All interviewees were white men, unless I misremember some lady. (Demographically unsound for a “cross-section” of Mississippi, and that’s an understatement.) On the economic scale, all were blue-collar at best. By virtue of where she went fishing, Pelosi was selecting for poor or paycheck-to-paycheck white – not trash, there was definitely dignity displayed by some of the interviewees – but a representation of Mississippi that plays directly to the typical liberal stereotype. Despite polls that indicate otherwise, there are plenty of thinking, feeling people in Mississippi, of all races and creeds. The state has the highest percentage of black elected officials in the country, yet its ruling Republican Party is still country-club white guys who look and sound more like Romney/Gingrich/Santorum than Gomer Pyle. There are even progressives in Mississippi! (Sorry, Sen. Santorum: they already done got ‘em some goldarn colleges, grglblagit!) Racism is still easy to find down there – you could make the argument that this Muslim canard is nothing but dog-whistle coded anger against a President who dares to be black – but I’ll bet the same thing goes where you live, too.

I grew up in Mississippi, which is why the issue hits me personally. Whether I agree politically with most of the royal white-man powerful in that state isn’t the point. I even took their advice: if you don’t like it here, then leave. I don’t agree with most of the people in Utah either, but Park City is still beautiful around Sundance time. No, this is about fairness. Bill Maher and Alexandra Pelosi furthered prejudice by what they systematically elected to put on the air, but only people who know better can tell the difference. Now Bill says they’re going to continue this during primary season, going next into the “inner city.” I hope they have the down-low and what-what, or whatever the hell it is they say up in there, aight? (see what I mean?) to warn viewers that the margin of error of this “representative sample” is off the frickin scale.

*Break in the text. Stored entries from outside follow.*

* R-S-Cysteinylglycine <=> S-Substituted L-cysteine. R-S-Cysteinylglycine + H2O <=> S-Substituted L-cysteine + Glycine (R04951, EC 3.4.13.-). Catalysed by dipeptidase D: CFS9_30180.
* L-Asparagine <=> L-Aspartate. ATP + L-Aspartate + L-Glutamine + H2O <=> AMP + Diphosphate + L-Asparagine + L-Glutamate (R00578, EC 6.3.5.4). Catalysed by asparagine synthase (glutamine-hydrolysing): asnB_1 (CFS9_28680), asnB_2 (CFS9_28690).
* Deoxycytidine <=> dCMP. dCMP + H2O <=> Deoxycytidine + Orthophosphate (R01664, EC 3.1.3.5). Catalysed by 5'/3'-nucleotidase: surE.
* Pyridoxal <=> Pyridoxamine. Pyridoxamine + H2O + Oxygen <=> Pyridoxal + Ammonia + Hydrogen peroxide (R01710, EC 1.4.3.5). Catalysed by pyridoxamine 5'-phosphate oxidase: pdxH.
* Pyridoxal <=> Pyridoxine. Pyridoxine + Oxygen <=> Pyridoxal + Hydrogen peroxide (R01711, EC 1.4.3.5). Catalysed by pyridoxamine 5'-phosphate oxidase: pdxH.
* Imidazole-4-acetaldehyde <=> Imidazole-4-acetate. Imidazole-4-acetaldehyde + NAD+ + H2O <=> Imidazole-4-acetate + NADH + H+ (R04065, EC 1.2.1.3). Catalysed by aldehyde dehydrogenase (NAD+): CFS9_02090.
* Nicotinamide-beta-riboside <=> Nicotinamide. Nicotinamide-beta-riboside + Orthophosphate <=> Nicotinamide + alpha-D-Ribose 1-phosphate (R02294, EC 2.4.2.1). Catalysed by purine-nucleoside phosphorylase: deoD.
* Nicotinamide-beta-riboside <=> Nicotinamide D-ribonucleotide. Nicotinamide D-ribonucleotide + H2O <=> Nicotinamide-beta-riboside + Orthophosphate (R02323, EC 3.1.3.5). Catalysed by 5'/3'-nucleotidase: surE.
* Nicotinamide D-ribonucleotide <=> NAD+. ATP + Nicotinamide D-ribonucleotide <=> Diphosphate + NAD+ (R00137, EC 2.7.7.18). Catalysed by nicotinate-nucleotide adenylyltransferase: nadD.
* Nicotinamide D-ribonucleotide <=> Nicotinamide. Nicotinamide D-ribonucleotide + Diphosphate <=> Nicotinamide + 5-Phospho-alpha-D-ribose 1-diphosphate (R01271, EC 2.4.2.12). Catalysed by nicotinamide phosphoribosyltransferase: CFS9_13680.
* Deoxycytidine <=> Deoxyuridine. Deoxycytidine + H2O <=> Deoxyuridine + Ammonia (R02485, EC 3.5.4.5). Catalysed by cytidine deaminase: cdd.
* Deoxyuridine <=> dUMP. dUMP + H2O <=> Deoxyuridine + Orthophosphate (R02102, EC 3.1.3.5). Catalysed by 5'/3'-nucleotidase: surE.
* Deoxyuridine <=> Uracil. Deoxyuridine + Orthophosphate <=> Uracil + 2-Deoxy-D-ribose 1-phosphate (R02484, EC 2.4.2.1). Catalysed by purine-nucleoside phosphorylase: deoD.
* beta-D-Fructose 6-phosphate <=> alpha-D-Glucose 6-phosphate. alpha-D-Glucose 6-phosphate <=> beta-D-Fructose 6-phosphate (R02740, EC 5.3.1.9). Catalysed by glucose-6-phosphate isomerase: pgi.
* UDP-N-acetylmuramoyl-L-alanine <=> UDP-N-acetylmuramoyl-L-alanyl-D-glutamate. ATP + UDP-N-acetylmuramoyl-L-alanine + D-Glutamate <=> ADP + Orthophosphate + UDP-N-acetylmuramoyl-L-alanyl-D-glutamate (R02783, EC 6.3.2.9). Catalysed by UDP-N-acetylmuramoylalanine--D-glutamate ligase: murD (CFS9_23760).
* UDP-N-acetylmuramoyl-L-alanyl-gamma-D-glutamyl-L-lysine <=> UDPMurNAc(oyl-L-Ala-D-gamma-Glu-L-Lys-D-Ala-D-Ala). ATP + UDP-N-acetylmuramoyl-L-alanyl-gamma-D-glutamyl-L-lysine + D-Alanyl-D-alanine <=> ADP + Orthophosphate + UDPMurNAc(oyl-L-Ala-D-gamma-Glu-L-Lys-D-Ala-D-Ala) (R04573, EC 6.3.2.10). Catalysed by UDP-N-acetylmuramoyl-tripeptide--D-alanyl-D-alanine ligase: CFS9_21100.
* MurAc(oyl-L-Ala-D-gamma-Glu-L-Lys-D-Ala-D-Ala)-diphospho-undecaprenol <=> Undecaprenyl-diphospho-N-acetylmuramoyl-(N-acetylglucosamine)-L-alanyl-gamma-D-glutamyl-L-lysyl-D-alanyl-D-alanine. MurAc(oyl-L-Ala-D-gamma-Glu-L-Lys-D-Ala-D-Ala)-diphospho-undecaprenol + UDP-N-acetyl-alpha-D-glucosamine <=> Undecaprenyl-diphospho-N-acetylmuramoyl-(N-acetylglucosamine)-L-alanyl-gamma-D-glutamyl-L-lysyl-D-alanyl-D-alanine + UDP (R05662, EC 2.4.1.227). Catalysed by UDP-N-acetylglucosamine--N-acetylmuramyl-(pentapeptide) pyrophosphoryl-undecaprenol N-acetylglucosamine transferase: murG.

3/15/12: Stanley Graham (see comment below) was the first one to confirm to me that as the Alabama and Mississippi returns were coming in Tuesday night, Bill Maher tweeted: Toothless Tuesday too tight to tally! We’re gathered around the magic picture box with a bowl of grits watching the returns come in! Two WordPress blogs (not the bloggers directly below) had linked to me overnight, but at that moment, those links were all I knew. In case you’re wondering, I think Maher’s tweet is even more reprehensible than the Pelosi piece, since it was done, as they say, with malice aforethought. Bigotry isn’t the sole province of the right.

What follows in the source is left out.